Kneeling on the bare floorboards, the knight laid Edith down on the pallet bed, adjusting the bedclothes so that they covered her bare feet. As he rose, his hair almost touched the serried rafters of the ceiling. Alinor hovered in the entrance to the stairwell, lips set in a mutinous line, rebellion coursing through her body. What was it about this man that made her behave so badly?

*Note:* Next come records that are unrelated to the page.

Organism: Homo sapiens
Source: Enrichr library LINCS L1000 Chem Pert Consensus Sigs
Set type: genes differentially expressed after treatment with a drug or compound
Resource: https://maayanlab.cloud/sigcom-lincs/#/Download

Up-regulated or higher (244):
ABCA1, ABCC3, ACTA2, ADGRF5, ADGRG6, ADRB2, AHNAK, AKT3, ALDH1A3, AMIGO2, AMOTL2, ANXA1, ANXA4, APEX1, APOD, ARG1, ARHGAP29, ARHGDIB, ARL6IP1, ASAP2, ATG14, ATP5MC2, ATP9A, BGN, BNIP3L,
BRD8, BTF3, C2CD5, CALCOCO1, CAMK2N1, CAMLG, CCDC28A, CCN1, CCN2, CCNG2, CD55, CDIPT, CDK19, CDK5RAP3, CDK7, CDKN1B, CEP68, CIRBP, COL4A1, COQ8A, CREBL2, CRIP1, CSGALNACT1, CSNK1E, CST1,
CTDSP1, CTSF, DAAM1, DALRD3, DDAH2, DEPP1, DKK1, DKK3, DLC1, DPYSL2, DUSP4, DUSP6, EAPP, EDN1, EEF2, EFEMP1, EFEMP2, EFNA1, EGFR, EIF2D, EIF2S3, EIF3D, EIF3E, EIF3F, EIF3H,
EIF3L, EIF4A2, EIF4B, ELK3, EMP1, EPS8, ERBB2, F2R, F2RL1, FAXDC2, FOXO4, FRAT1, FSCN1, FSTL1, FXR1, FXYD2, GALC, GCC2, GOLGA8A, GOLGA8H, GRN, GUSB, HAUS4, HBP1, HDAC6,
HMGA1, HMGA2, HMGB2, HSD17B11, ID4, IER3, IGBP1, IGF1R, IGF2BP2, IMPDH2, INHBA, IRS1, IRS2, ITGA3, ITGB4, ITGB5, IVNS1ABP, JUP, KCNN4, KLF2, KLF6, KLF7, KLHDC2, LAMA4, LAMC2,
LBH, LETMD1, LIMS1, LRP10, LTA4H, LTBP2, LXN, MACF1, MAFF, MARCKS, MARCKSL1, MARF1, MET, MGLL, MMP1, MNT, MT1HL1, MT2A, MTA1, MTMR11, MXI1, MYC, MYH9, MYOF, NAP1L1,
NBR1, NEDD9, NONO, NOP53, NPIPA1, NPIPB3, NPM1, NSA2, NT5E, OXTR, PABPC3, PABPC4, PAN2, PCMTD2, PDGFD, PGLS, PHLDA1, PHLPP1, PIGP, PILRB, PLAT, PLSCR3, PLSCR4, PNMA2, PNRC1,
POLD4, PPP1R13L, PRKCSH, PROM1, PRSS23, PSIP1, PTCH1, PTPN12, RAB40B, RALGDS, RBMX, RGS10, RPL14, RPL36, RPS25, RPS4Y1, RPS9, SERPINE1, SLC24A1, SLC25A6, SMAD3, SMARCC1, SMURF2, SMYD2, SORBS3,
SORL1, SOX4, SOX9, SPARC, SPATA20, SPINK2, SPOCK1, SPRY2, SPSB3, SYF2, SYT17, TARBP1, TCTA, TFPI, TFPI2, TGFB1I1, TGIF1, THBS1, THBS3, TIMP3, TM4SF1, TMCO6, TMSB15A, TNFSF10, TOMM20,
TPM1, TPM2, TRIB1, TRIB2, TRIOBP, TSPAN4, TUBA1A, VPS51, VWF, WDR13, WDR45, WDTC1, WEE1, WWTR1, YPEL1, ZNF185, ZNF217, ZNF277, ZNF83

Down-regulated or lower (238):
AACS, ABCB6, ABCG2, ACACA, ACAT2, ACSL1, ACSL3, ADI1, AGT, AK4, AKR1B10, AKR1C1, AKR1C2, AKR1C3, ALDOC, AMMECR1, APOB, ARF4, ARFIP2, ARG2, ARMCX3, ASNS, ASS1, ATF3, ATG101,
ATG4A, ATP5MC3, ATP6V0B, BAG2, BCHE, BLVRB, BNIP3, CALML4, CBR1, CBS, CCDC86, CCL20, CDKN1A, CEBPG, CENPX, CFB, CHAC1, CHORDC1, CIAPIN1, CLGN, COL4A5, CSTA, CTH, CTSZ, CXCL13,
CXCL9, CYB5A, CYCS, CYP1B1, CYP51A1, DBI, DCXR, DDIT3, DDIT4, DEF8, DENND1A, DHCR24, DHCR7, DNAJB9, EBP, EIF4EBP1, ELOVL5, ELOVL6, EPHX1, FABP1, FADS1, FADS2, FAM162A, FASN, FASTKD3,
FDFT1, FDPS, FKBP14, FLRT3, FOLR1, FTH1, G6PD, GBP1, GCLM, GFPT1, GLRX2, GOT1, GPC1, GSTM3, HERPUD1, HGD, HIGD1A, HILPDA, HMGCR, HMGCS1, HMOX1, HSD17B7, HSPA14, HSPA4L, HSPA5,
HSPB8, HSPH1, HYOU1, IDH1, IDH3A, IDI1, IDO1, IFI30, IFRD1, IL13RA2, IL1RN, INHBE, INSIG1, ITGAE, ITPR1, JCHAIN, JMJD6, KDELR2, KRT10, KRT13, LCP1, LMO4, LRRC59, LSM1, LSS,
LTF, MANF, ME1, MFAP4, MLLT11, MMP12, MOCOS, MRPS12, MSMO1, MTHFD2, NAT1, NDUFA6, NDUFS6, NEU1, NFIL3, NME1, NQO1, NRCAM, NSDHL, NSF, NUP58, NUPR1, ODC1, P4HA2, PAK1IP1,
PCDH17, PCDH9, PCK2, PEA15, PELO, PEX3, PFN2, PGAM1, PGC, PGD, PHGDH, PIK3R3, PIR, PITX1, PLOD2, PNP, POU2AF1, PPIC, PPP1R3C, PRDX2, PREB, PREPL, PSAT1, PSMA4, PSMD12,
PSMD14, PSPH, PTGDS, PYCR1, QPRT, RAB20, RAB5IF, RCAN2, RCHY1, RDH11, RIT1, RNF6, ROBO1, S100A2, SAR1B, SC5D, SCARB1, SCD, SDF2L1, SEC24D, SELENOT, SERP1, SESN1, SHMT2, SIAH2,
SKP2, SLC19A2, SLC25A46, SLC2A6, SLC31A1, SLC33A1, SLC35B1, SLC3A2, SLC7A11, SLC7A5, SNRPA1, SORD, SQLE, SRPRB, SSR1, ST7, STC2, STXBP6, SUCLA2, TAP1, TDO2, TFRC, TIGAR, TIMM17A, TMEM45A,
TNNC1, TPD52L1, TRIB3, TRIM16, TSC22D3, TUBG1, UCHL3, UGDH, UQCRFS1, VLDLR, XBP1, XPOT, ZNF274

Set: KU-0063794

She jerked out of the way as he approached the stairs, whisking her skirts away dramatically to avoid all contact with him. ‘I suppose I should say thank you,’ Alinor bit out, grudgingly. ‘But I could have carried her.’
‘My God, you never give up, do you?’ he said, the toe of his boot knocking against her slipper by mistake. ‘It’s fortunate that you decided to give yourself to Christ, because I can’t imagine any man being able to deal with you. Your father must have blessed the day he sent you to the nunnery!’
Sadness whipped through her, sudden, violent. Her eyelashes dipped fractionally. ‘My father cursed the day I was born,’ she blurted out suddenly, her voice bitter. ‘Not that it’s any of your business.’
Guilhem thrust one hand through his tousled hair, the colour of rain-soaked wheat. ‘And for that I am sorry,’ he said, watching the raft of sorrow track across her pearly skin. He cupped her chin with one big hand, wanting to smooth the sadness away. His thumb swept across her cheek and, for a fraction of a moment, she stood there, savouring the sweet caress. The temptation to turn her head, to press her lips into the warm skin of his hand shot through her; her lashes fluttered downwards, momentarily. Her flesh hummed, treacherous.